テレビで反響を呼んだ取材、『発達障害と少年犯罪』
また、親から虐待を受けることで二次障害を引き起こしてトラウマを抱えている子どもの場合、ほぼ例外なくその親はうつ状態にあり、幼い頃に虐待を受けているのだという。親から子、子から孫へと虐待やネグレクトが伝わっていく「世代間連鎖」である。
小さいときに虐待やネグレクトを受け、そのストレスを抱えたまま成長して大人になった場合、今度は我が子に虐待をしてしまうという悲しい現実だ。
周りがどれだけサポートできるか
では、発達障害をもつ子どもの当事者でなく、その家族でもない私たちにはなにができるのだろう? そのことについて著者は、「それは、後方支援である」と断言している。発達障害をもつ子どもには、周りからのサポートも含めたさまざまな角度からの支援が必要で、それこそ私たちにできることだという考え方である。

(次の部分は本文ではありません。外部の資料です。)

Ubiquitylated sites in proteins revealed by diGly proteomics in PC9/GR cells
Integrative Analysis of Proteome and Ubiquitylome Reveals Unique Features of Lysosomal and Endocytic Pathways in Gefitinib‐Resistant Non‐Small Cell Lung Cancer Cells. Wang Li, et al. Proteomics. 2018 Aug;18(15):1700388. PMC6099292, F5

Ubiquitylated sites in proteins revealed by diGly proteomics in PC9/GR cells. Ubiquitylated proteins are listed in the following pathways: for SNARE interactions in vesicular transport pathway (red), the ubiquitylated targets are STX3, STX19, BET1, USE1, SNAP23, VAMP8, VAMP4, VAMP5, VAMP7, and VAMP3; for the endocytosis pathway (blue), the target proteins are: PLD1, HSPA8, EGFR, CLTA, CLTC, TGFBR1, ITCH, ITCH, CAV1, TFRC, HLA‐C, RAB5C, RAB7A,RAB11B, PML, AP2M1,TSG101, VPS37A, MVB12B, CHMP2A,LDLR, RUFY1, ARFGAP1, CAV2, and NEDD4L; for the lysosome pathway (blue), they are: ATP6V0A4, ATP6AP1, CLTA, CLTC, ABCA2, SLC17A5, MFSD8, CTNS, LAPTM4A, CLN3, and AP1G1; for the ABC transporter pathway (grey), they are: ABCA2, ABCA12, TAP2, ABCB6, ABCC1, ABCC2, and ABCC4; for the phagosome pathway (pink), the targets are: ATP6V1C1, ATP6V1E1, ATP6V0A4, ATP6AP1, RAC1, TAP2, ACTB, ITGB1, ITGA2, TFRC, HLA‐C, TUBA1B, TUBB4B, RAB5C, RAB7A, OLR1, DYNC1H1, and VAMP3; for the ubiquitin mediate proteolysis pathway (brown), the target proteins are: CDC27, FBXW11, CUL3, WWP2, ITCH, ITCH, PML, UBE2G1, UBE2N, HUWE1, PRPF19, TRIM32, DDB1, SAE1, UBA3, UBA6, NEDD4L, and BIRC2; for the endocrine and other factor‐regulated calcium reabsorption pathway (red), the targets are: ATP1A1, PRKCB, PRKACB, GNAS, GNAQ, CLTA, CLTC, ATP2B1, and AP2M1. Dotted lines indicated cell organelle where the pathways function. ↑and↓ indicate protein level decreases or increases in gefitinib‐resistant PC9/GR cells.

Possible Homo sapiens genes, matched automatically to the figure's text: 107966124, STX3, STX19, PLD1, SNAR-E, CDC27, CUL3, SNAP23, TGFBR1, PML, WWP2, USE1, PRPF19, TFRC, VAMP7, VAMP3, VPS37A, CHMP2A, CLTA, TRIM32, PRKCB, EGFR, CLTC, GNAS, PRKACB, TAP2, ITGB1, HLA-C, ABCC1, ABCA12, ACTB, ABCC2, CLN3, ABCA2, RAB11B, TSG101
L-erythro-3,5-diaminohexanoate dehydrogenase
EC 1.4.1.11
Class: Oxidoreductases > Acting on the CH-NH2 group of donors > With NAD+ or NADP+ as acceptor
Systematic name: L-erythro-3,5-diaminohexanoate:NAD+ oxidoreductase (deaminating)
Also called: L-3,5-diaminohexanoate dehydrogenase

## Reaction
- L-erythro-3,5-diaminohexanoate + H2O + NAD+ = (S)-5-amino-3-oxohexanoate + NH3 + NADH + H+

## Reactions in KEGG
- (3S,5S)-3,5-Diaminohexanoate + H2O + NAD+ <=> (S)-5-Amino-3-oxohexanoic acid + Ammonia + NADH + H+ (R03349)

## Substrates
- L-erythro-3,5-diaminohexanoate; H2O; NAD+

## Products
- (S)-5-amino-3-oxohexanoate; NH3; NADH; H+

## Pathways
- Lysine degradation (map00310)
- Metabolic pathways (map01100)

## Orthologs
- L-erythro-3,5-diaminohexanoate dehydrogenase (kdd, K18012)

## History
- EC 1.4.1.11 created 1976

## References
- Baker JJ et al. Purification and properties of L-erythro-3,5-diaminohexanoate dehydrogenase from a lysine-fermenting Clostridium. J Biol Chem 247:7724-34 (1972) PMID:4344229
beta-Hydroxy-L-tyrosyl-[pcp] (cpd13433) in ModelSEED biochemistry

formula C9H11NO3RS, charge 1, mass 213.0; SMILES *SC(=O)[C@@H]([NH3+])C(O)c1ccc(O)cc1

KEGG C12462

Formed in:
- O2 + 2 H+ + L-Tyrosyl-[pcp] <=> H2O + beta-Hydroxy-L-tyrosyl-[pcp] (rxn07155)
Consumed in:
- beta-Hydroxy-L-tyrosyl-[pcp] <=> 3 H+ + beta-Keto-L-tyrosyl-[pcp] (rxn07156)
- beta-Hydroxy-L-tyrosyl-[pcp] <=> 3-Dimethylallyl-beta-hydroxy-L-tyrosyl-[pcp] (rxn07161)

「後方支援」は、大きく以下の2つに集約されるそうだ。
1. 子どもの頃から目を配る
2. サポート体制を整備する(229ページより)
もちろん、これらを充分に機能させるためには、教育、医療、行政(社会)、その他あらゆる側面が一体となって取り組む必要があるだろう。そして1.の「子どもの頃から目を配る」には、2つのポイントがあるという。
まず1つ目は、早期発見だ。もし自分の子どもに発達障害のような傾向があると疑わしく感じた場合には、迷わず専門医の診断を仰ぐべきだということ。そして、それは周囲も気をつけてあげる必要がある。先にも触れたように、自閉症スペクトラムなどをもつ子どもの親は、同じように障害をもっていることが多く、自分の子どもの特性に気づきにくい場合があるからだ。
また、そのような診断を受けても周囲に隠してはいけない。なぜなら、隠すことで子どもに罪悪感を抱かせることになるし、なにかあった際に周囲に助けを求めづらくなるからだ。いわば、周りの人みんなで、子どもとその家族をサポートしてあげるという意識が大切なのである。
そして、子どもが発達障害をもっていることがわかったら、次に必要なのが、日々のケアと早期療育といったサポート。これについての鍵は、周りがサポートをどれだけできるかということ。
早期療育という点で一番大切だと感じるのは、「愛着感情の定着」である。愛着の気持ちは愛情に育つ基盤感情だ。子どものこの感情は大切にしてあげたいものだ。(232ページより)
もちろん、基本的なトレーニングも必要だ。身だしなみを整える、部屋の片づけや持ち物の管理をする、金銭管理をする、自分に合った進路選択をする、外出したときは予定の場所に時間通りに移動する、対人関係の基本を身につける、法的トラブルや危険を避けるというような、「社会で生きていくためのこと」ができないのなら、周りが教えてあげなければならないということだ。